--- RAW DATA Enclosed Below ---

Phenotype: decreased mitochondrial electron transport, NADH to ubiquinone
Species: Schizosaccharomyces pombe
Database: PomBase single-locus phenotype annotations
Description: A cellular process phenotype observed in the vegetative growth phase of the life cycle in which the occurrence of mitochondrial electron transport from NADH to ubiquinone is decreased.
Identifier: FYPO:0003394
Synonyms: decreased mitochondrial electron transport, NADH to ubiquinone, during vegetative growth; reduced mitochondrial electron transport, NADH to ubiquinone
Parent terms: is a cellular metabolism phenotype during vegetative growth

Genes whose perturbation gives this phenotype (1):
- var1 (mitochondrial ribosomal small subunit Var1): urfa-anaR-6 (partial_amino_acid_deletion, Not assayed or wild type, Enzyme assay data) PMID:2065367
# MP_ABNORMAL_DORSAL_ROOT_GANGLION_MORPHOLOGY

Organism: Mus musculus
Source: MSigDB 2026.2.Mm, Mammalian Phenotype Ontology

any structural anomaly of a group of sensory nerve cell bodies located on the dorsal spinal roots within the vertebral column

Members (104):
Cited2, Ntrk3, Ntrk1, Mesp2, Vcl, Kmt2a, Nrarp, Uncx, Tulp3, Rap1gds1, Osm, Erbb2, Pdpk1, Gt(ROSA)26Sor, Noto, Fkbp8, Zfp106, Tcof1, Sox10, Nsun2, Erbb3, Polb, Ngfr, Lifr, Bdnf,
Nrp1, Cd86, Lrp6, Bax, Chtop, Vac14, Ngf, Gdap1, Lfng, Gdnf, Nmnat2, Msgn1, Islr2, Cacna1s, Traf4, Prdm12, Hoxb8, Hrk, Ndn, Pmp22, Avil, Dynlrb1, Dst, Nrg1, Sema3a,
Numb, Zic2, Egfr, Crim1, Runx3, Ntf3, Gas2l2, Egr3, Galr2, Map3k12, Rb1, Npr2, Trp53bp2, Psph, Slc45a4, Dll3, Lemd2, Pou4f1, Uchl3, Sh3pxd2a, Rab23, Bcl2, 4933434E20Rik, Gal, Camsap3,
Ntf5, Hoxb13, Gabbr1, Pikfyve, Uchl1, Shc2, Pax3, Abcd2, Neurog2, Ntrk2, H13, Rpgrip1l, Trappc9, Dock3, Psen1, Gdf15, Tbx18, Slk, Nefl, Lgals1, Olig2, Mycn, Elp1, Etv1, Glrb,
Gbx1, Psap, Dll1, Vps54

Exact source: MP:0000961
# T cell activation

Organism: Mus musculus
Source: PANTHER Pathway, Enrichment Map gene sets
Note: members projected from human orthologs

Genes (56):
Nck1, Prkcq, Cd28, Cd86, Vav3, Ppp3ca, Mapk1, Mapk3, Nfkbia, Pik3cb, Braf, Araf, Akt1, Ppp3cb, Pak2, Pik3r1, Vav2, Map2k2, Fos, Raf1, Pik3cd, Chuk, Pik3c3, Akt3, Cd80,
Map2k1, Cd247, Zap70, Grap2, Pak1, Itpr1, Mapk8, Rac1, Sos1, Pik3r2, Pik3ca, Cd3g, Ikbkb, Nck2, Cd3d, Jun, Ptprc, Lck, Map3k1, Akt2, Nras, Lat, Cd3e, Pak3, Lcp2,
Hras, Vav1, Mapk9, Ppp3cc, Plcg1, Sos2

Identifier: P00053
Gaucher disease
Homo sapiens, Enrichr library Rare Diseases GeneRIF Gene Lists

Set type: genes associated with a disease
Resource: https://www.ncbi.nlm.nih.gov/gene/about-generif

Genes (90):
JAK2 CD163 GBA2 ADGRE2 CHI3L1 ASPA CTSB HOXB9 MTX1 SNCA CTNS ADGRE5 ESR2 CFTR DDIT3 LDLR IL1A CTSK NPC2 CCL18 DNAJB11 UQCC1 IL6 FANCC PHEX
UGCG EP300 ABCG8 IL10 C5 MRC1 SMPD1 MCOLN1 SPP1 GH1 BDNF EIF4G1 ACE GBA3 GBA1 F2R KIR3DL1 ELP1 LRRK2 MTHFR MAPK14 TNFRSF11B S100B COL2A1 TNF
HFE GAA FKBP10 TFEB BMP4 GDF5 IL1B GALC CD1D ABCG5 GLA CYP1A1 CTSD SERPINA1 CHIT1 PPP2CA TCP1 PSAP VDR BLM F2 GPNMB ITCH COL1A1 HEXA
CLN8 PRKN SEC23B CBL SCARB2 ATP13A2 PON1 F5 HSPB1 RAB7A IDUA GRN NPC1 HLA-B ARSA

--- End of Enclosed RAW DATA ---

◆ **EXERCISE DESCRIPTION**
Each entry above needs to be duplicated verbatim.

◆ **ANSWER SPACE**
Phenotype: decreased mitochondrial electron transport, NADH to ubiquinone
Species: Schizosaccharomyces pombe
Database: PomBase single-locus phenotype annotations
Description: A cellular process phenotype observed in the vegetative growth phase of the life cycle in which the occurrence of mitochondrial electron transport from NADH to ubiquinone is decreased.
Identifier: FYPO:0003394
Synonyms: decreased mitochondrial electron transport, NADH to ubiquinone, during vegetative growth; reduced mitochondrial electron transport, NADH to ubiquinone
Parent terms: is a cellular metabolism phenotype during vegetative growth

Genes whose perturbation gives this phenotype (1):
- var1 (mitochondrial ribosomal small subunit Var1): urfa-anaR-6 (partial_amino_acid_deletion, Not assayed or wild type, Enzyme assay data) PMID:2065367
# MP_ABNORMAL_DORSAL_ROOT_GANGLION_MORPHOLOGY

Organism: Mus musculus
Source: MSigDB 2026.2.Mm, Mammalian Phenotype Ontology

any structural anomaly of a group of sensory nerve cell bodies located on the dorsal spinal roots within the vertebral column

Members (104):
Cited2, Ntrk3, Ntrk1, Mesp2, Vcl, Kmt2a, Nrarp, Uncx, Tulp3, Rap1gds1, Osm, Erbb2, Pdpk1, Gt(ROSA)26Sor, Noto, Fkbp8, Zfp106, Tcof1, Sox10, Nsun2, Erbb3, Polb, Ngfr, Lifr, Bdnf,
Nrp1, Cd86, Lrp6, Bax, Chtop, Vac14, Ngf, Gdap1, Lfng, Gdnf, Nmnat2, Msgn1, Islr2, Cacna1s, Traf4, Prdm12, Hoxb8, Hrk, Ndn, Pmp22, Avil, Dynlrb1, Dst, Nrg1, Sema3a,
Numb, Zic2, Egfr, Crim1, Runx3, Ntf3, Gas2l2, Egr3, Galr2, Map3k12, Rb1, Npr2, Trp53bp2, Psph, Slc45a4, Dll3, Lemd2, Pou4f1, Uchl3, Sh3pxd2a, Rab23, Bcl2, 4933434E20Rik, Gal, Camsap3,
Ntf5, Hoxb13, Gabbr1, Pikfyve, Uchl1, Shc2, Pax3, Abcd2, Neurog2, Ntrk2, H13, Rpgrip1l, Trappc9, Dock3, Psen1, Gdf15, Tbx18, Slk, Nefl, Lgals1, Olig2, Mycn, Elp1, Etv1, Glrb,
Gbx1, Psap, Dll1, Vps54

Exact source: MP:0000961
# T cell activation

Organism: Mus musculus
Source: PANTHER Pathway, Enrichment Map gene sets
Note: members projected from human orthologs

Genes (56):
Nck1, Prkcq, Cd28, Cd86, Vav3, Ppp3ca, Mapk1, Mapk3, Nfkbia, Pik3cb, Braf, Araf, Akt1, Ppp3cb, Pak2, Pik3r1, Vav2, Map2k2, Fos, Raf1, Pik3cd, Chuk, Pik3c3, Akt3, Cd80,
Map2k1, Cd247, Zap70, Grap2, Pak1, Itpr1, Mapk8, Rac1, Sos1, Pik3r2, Pik3ca, Cd3g, Ikbkb, Nck2, Cd3d, Jun, Ptprc, Lck, Map3k1, Akt2, Nras, Lat, Cd3e, Pak3, Lcp2,
Hras, Vav1, Mapk9, Ppp3cc, Plcg1, Sos2

Identifier: P00053
Gaucher disease
Homo sapiens, Enrichr library Rare Diseases GeneRIF Gene Lists

Set type: genes associated with a disease
Resource: https://www.ncbi.nlm.nih.gov/gene/about-generif

Genes (90):
JAK2 CD163 GBA2 ADGRE2 CHI3L1 ASPA CTSB HOXB9 MTX1 SNCA CTNS ADGRE5 ESR2 CFTR DDIT3 LDLR IL1A CTSK NPC2 CCL18 DNAJB11 UQCC1 IL6 FANCC PHEX
UGCG EP300 ABCG8 IL10 C5 MRC1 SMPD1 MCOLN1 SPP1 GH1 BDNF EIF4G1 ACE GBA3 GBA1 F2R KIR3DL1 ELP1 LRRK2 MTHFR MAPK14 TNFRSF11B S100B COL2A1 TNF
HFE GAA FKBP10 TFEB BMP4 GDF5 IL1B GALC CD1D ABCG5 GLA CYP1A1 CTSD SERPINA1 CHIT1 PPP2CA TCP1 PSAP VDR BLM F2 GPNMB ITCH COL1A1 HEXA
CLN8 PRKN SEC23B CBL SCARB2 ATP13A2 PON1 F5 HSPB1 RAB7A IDUA GRN NPC1 HLA-B ARSA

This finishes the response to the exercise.